In memoriam quando esquivas avenidas e... Alvaro Giesta
in memoriam
quando esquivas avenidas
e te embrenhas em becos escuros
e sórdidos, o teu olhar tem planos
inclinados e ruídos nas pedras gastas
da calçada que pisas escorregadias.
uma a uma marcas os passos
fugidios e as sombras em que te apagas
têm o quente oblíquo da desgraça.
miras os andrajos que te cobrem
nos olhos-espelhos baços das vitrinas
e ocultas as chagas do teu corpo
na fome que te apoquenta implacável.
acomodas-te no banco abandonado
no sossego inquietante do candeeiro
apagado que guarda o recanto escondido
do jardim onde te acolhes insignificante
sob um céu de estrelas despovoado...
de todos e de ninguém perdido.
habitam os teus olhos dentro, apagados
os braços de percursos inventados
no gélido tamanho do teu mundo
onde fictícias personagens
habitam o teu corpo esquecido.
és louco... um louco que desaprende
o que sabe na incongruência do tempo
que te habita nesta claridade cega.
perdes as asas e mergulhas
no esquecimento e na desgraça.
nada és na tua pele
e a errática nudez que te assombra
o cérebro, derrama a carne incendiada
por nostálgicas ruínas do tempo.
perdes os sinais e os dias
e o sentido da existência...
os deuses esquecem-se de ti
que te devoras no vírus da loucura.
numa inquietação lúcida de lucidez
entras em convulsão incendiária
à espera que te ilumine
um resíduo de sorrisos.
és um templo fechado na noite sibilante e florestal.
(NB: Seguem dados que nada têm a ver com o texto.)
# normal termination of RNA polymerase III transcription

Organism: Schizosaccharomyces pombe
Source: PomBase single-locus phenotype annotations

A cellular process phenotype observed in the vegetative growth phase of the life cycle in which the termination of transcription by RNA polymerase III is normal (i.e. indistinguishable from wild type).

Genes whose perturbation gives this phenotype (1):
- rpc11 (DNA-directed RNA polymerase III core subunit Rpc11): rpc11-C102S (amino_acid_mutation, Not assayed or wild type, reporter gene assay) PMID:15632064

Identifier: FYPO:0007008
Synonyms: normal RNA polymerase III transcription termination; normal termination of RNA polymerase III transcription during vegetative growth
Parent terms: is a transcription phenotype during vegetative growth; is a normal metabolic process during vegetative growth; is a nucleic acid metabolism phenotype during vegetative growth
GO term: phospholipid translocation
Species: Rattus norvegicus
Database: Gene Ontology annotations
Description: The movement of a phospholipid molecule from one leaflet of a membrane bilayer to the opposite leaflet.
Identifier: GO:0045332
Parent terms: is a phospholipid transport; is a lipid translocation
Child terms with annotated genes: plasma membrane phospholipid scrambling (31); lysophospholipid translocation (1); aminophospholipid translocation (7)
Aspect: biological process
Evidence codes: IBA biological aspect of ancestor; IEA electronic annotation; ISO sequence orthology

Genes annotated directly (9):
- Abca1 (ATP binding cassette subfamily A member 1): acts upstream of or within, ISO | involved in, IEA; ISO
- Abcb4 (ATP binding cassette subfamily B member 4): involved in, IBA; ISO
- Ano6 (anoctamin 6): involved in, IEA; ISO
- Atp11c (ATPase phospholipid transporting 11C): involved in, IEA; ISO
- Atp8b1 (ATPase phospholipid transporting 8B1): involved in, IBA; ISO
- Atp8b3 (ATPase phospholipid transporting 8B3): acts upstream of or within, ISO | involved in, IBA
- Cdc50a (cell division cycle 50 P4-ATPase accessory subunit A): acts upstream of or within, ISO | involved in, IBA; ISO
- Kcnn4 (potassium calcium-activated channel subfamily N member 4): acts upstream of or within, ISO
- P2rx7 (purinergic receptor P2X 7): acts upstream of or within, ISO

Genes annotated directly: involved in, ISO (5):
Abca4, Abca7, Abcb1a, Abcc1, Vdac2

Genes annotated directly: involved in, IBA (13):
Abcb1b, Ano3, Ano5, Atp10a, Atp10b, Atp10d, Atp8b2, Atp8b4, Atp8b5, Atp9b, Cdc50b, Slc66a2, Tmem30c

Further genes annotated to more specific terms (31):
Ano4, Ano7, Ano9, Atg9a, Atg9b, Atp11a, Atp8a1, Atp8a2, Clptm1l, Mfsd2a, Plscr1, Plscr1l1, Plscr2, Plscr3, Plscr4, Plscr5, Serinc2, Serinc3, Serinc5, Slc4a1, Stxbp1, Syt1, Tmem41b, Tmem63b, Trpc5,
Vmp1, Xkr4, Xkr6, Xkr7, Xkr8, Xkr9
AP-1 adaptor complex
Schizosaccharomyces pombe, Gene Ontology annotations

A heterotetrameric AP-type membrane coat adaptor complex that consists of beta1, gamma, mu1 and sigma1 subunits and links clathrin to the membrane surface of a vesicle; vesicles with AP-1-containing coats are normally found primarily in the trans-Golgi network. In at least humans, the AP-1 complex can be heterogeneric due to the existence of multiple subunit isoforms encoded by different genes (gamma1 and gamma2, mu1A and mu1B, and sigma1A, sigma1B and sigma1C).

Identifier: GO:0030121
Synonyms: HA1; HA1 clathrin adaptor
Parent terms: is a clathrin adaptor complex; part of clathrin coat of trans-Golgi network vesicle
Aspect: cellular component
Evidence codes: IBA biological aspect of ancestor; IDA direct assay; IEA electronic annotation; NAS non-traceable author statement

Genes annotated directly (8):
- apl4 (AP-1 complex subunit gamma): part of, IDA PMID:19624755; NAS PMID:19624755; IEA; IBA
- vas2 (AP-1 complex subunit sigma): part of, IDA PMID:19624755; NAS PMID:19624755; IEA
- apm4 (AP-2 adaptor complex subunit Apm4): part of, NAS PMID:26749213
- apl1 (AP-2 adaptor complex subunit Apl1): part of, NAS PMID:26749213; IBA
- aps2 (AP-2 adaptor complex subunit Aps2): part of, NAS PMID:26749213
- apm1 (AP-1 complex subunit mu): part of, IDA PMID:19624755; NAS PMID:19624755; IBA
- apl3 (AP-2 adaptor complex subunit Alp3): part of, NAS PMID:26749213
- apl2 (AP-1 adaptor complex beta subunit Apl2): part of, IDA PMID:19624755; NAS PMID:19624755; IBA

habita-te o sonho o vento e a solidão
a erva orvalhada e as pedras da calçada
onde pousas os passos esquecidos e ignorado.
pensas pássaros errantes nas sombras
abstractas da noite, enleias-te em catarses
fugidias do instante que te foge sob os pés.
fundes-te nos abismos do tempo
e de abismo em abismo te esqueces
de quem és.
© Alvaro Giesta, in "Muralha Inquieta"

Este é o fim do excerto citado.